Without linking the character of humanitarian law to peace talks, a joint effort aimed at applying the rules of war, designed to prevent massive and unwarranted human suffering, is the ethical and legal obligation of both disputing parties. It also involves and projects possibilities for accords that can bring both sides together and serve as bridges of understanding for a peace process. This noble sentiment makes it a useful proposal.

Independent of that contingency and perspective of ad hoc agreements, CCP emphasizes the necessity to obey the principles of human rights, to regulate each and every war action, to safeguard and not expose non-combatant civil society, to respect its rights, as well as those of wounded combatants or prisoners of either side. This includes restrictions on the use of arms, means and methods in the conduct and deployment of hostilities. Such a demand refutes calculations of a military nature, not acknowledging the thesis that to the extent that the conflict superimposes one party as the winner, then nothing is left to regulate or humanize. This thesis, perverse in itself, of false assumptions that reality refutes, does not acknowledge the international obligation according to which it is absolutely imperative to humanize or limit warlike actions. This tension must guide the conduct of hostilities, despite the intensity of the conflict and the predictions of how long it will last. While it exists, the parties must take unilateral measures to instruct all forces, whether regular or irregular, to subject themselves to the respective laws and international regulations.

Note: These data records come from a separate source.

One subsystem of EMBL GEMs Enorma massiliensis phI, a genome-scale metabolic model of Enorma massiliensis phI: 5 reactions and 3 genes.
The model file names no subsystems; reactions are grouped by the subsystem or pathway that their identifiers have in BiGG, VMH, KEGG or MetaCyc.

- L-Arabinose + H+ + Nicotinamide adenine dinucleotide phosphate - reduced ⇌ Nicotinamide adenine dinucleotide phosphate + L Arabinitol in the cytosol. Arabinose reductase (EC 1.1.1.2, 1.1.1.21), encoded by HGEM_RS08060.
- 2 Glyoxylate + H+ → CO2 + 2 Hydroxy 3 oxopropanoate in the cytosol. Glyoxalate carboligase (EC 4.1.1.47), no gene assigned.
- (R)-Glycerate + Nicotinamide adenine dinucleotide ⇌ H+ + Nicotinamide adenine dinucleotide - reduced + 2 Hydroxy 3 oxopropanoate in the cytosol. 2 hydroxy 3 oxopropionate reductase  NAD (EC 1.1.1, 1.1.1.60), encoded by HGEM_RS07750.
- 2-Methylcitrate ⇌ Methylisocitrate in the cytosol. Methyl cis aconitase, no gene assigned.
- H2O + Salicin 6-phosphate → D-Glucose 6-phosphate + 2 Hydroxymethyl phenol in the cytosol. Salicin 6 phosphate glucohydrolase (EC 3.2.1.86), encoded by HGEM_RS07445.

Subsystem: Carbohydrates and related molecules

Despite the terrible scenario of a bloody war, it can be argued that some steps have been taken recently to reduce consequences or desist from actions that entail significant suffering. This is why we recall the FARC’s declaration of February 26, 2012 announcing it was desisting from abductions for financial purposes, repealing its law 002 of 2000.  Furthermore, the fact that the FARC does not have any prisoners from the state armed forces after releasing the last of these captives in April of 2012, and that in the same way the ELN expressed its respect for human rights, as has publicly and constantly expressed through proposals, are all signs that may encourage this perspective, which does not mean that the conflict has ended or is coming to an end.

Situation of political prisoners

The Colombian government should undertake the task of rebuilding its legal framework, providing evidence of its respect for humanitarian legal obligations, both the rights of the civilian population as well as neutralized insurgents, both prisoners and the wounded.

Consistent with the request for the recognition of political crimes in the criticism of the LFP, it is also an inescapable duty to recognize the political prisoners in Colombia, that is, the combatants of the FARC and the ELN, convicted or prosecuted, some of which have been subjected to cruel, inhuman, and degrading treatment to the point that many combatants have lost their lives or have irreversible injuries and illnesses, for example, due to torture inflicted, immersed in the subhuman conditions in many Colombian jails, for both common prisoners from the popular sectors and especially for political prisoners.

This situation is degrading, not only for undoing basic standards of domestic and international law, but also for representing an affront to the ethical humanistic genealogy of liberal institutions, whose theoretical basis is predicated on the Colombian state and its values. Safeguarding or protecting and respecting the rights of prisoners, whether they are insurgents or not, whether they are prisoners of conscience or not, whether they have been formally accused of rebellion or not, whether they have been charged as collaborators of the guerrilla organizations or not, is an obligation that emanates from national criminal law and from international law, both the general and the humanitarian law applicable to Colombia by the confirmed and recognized existence of armed conflict, as President Santos’ government has validated in statements. Although this recognition, as the government explained, was motivated by a short-sighted purpose–to legally safeguarding itself in regards to military operations–it requires examining the conditions of people who are detained for rebellion or related offenses, who have the characteristics of combatants/ prisoners of war.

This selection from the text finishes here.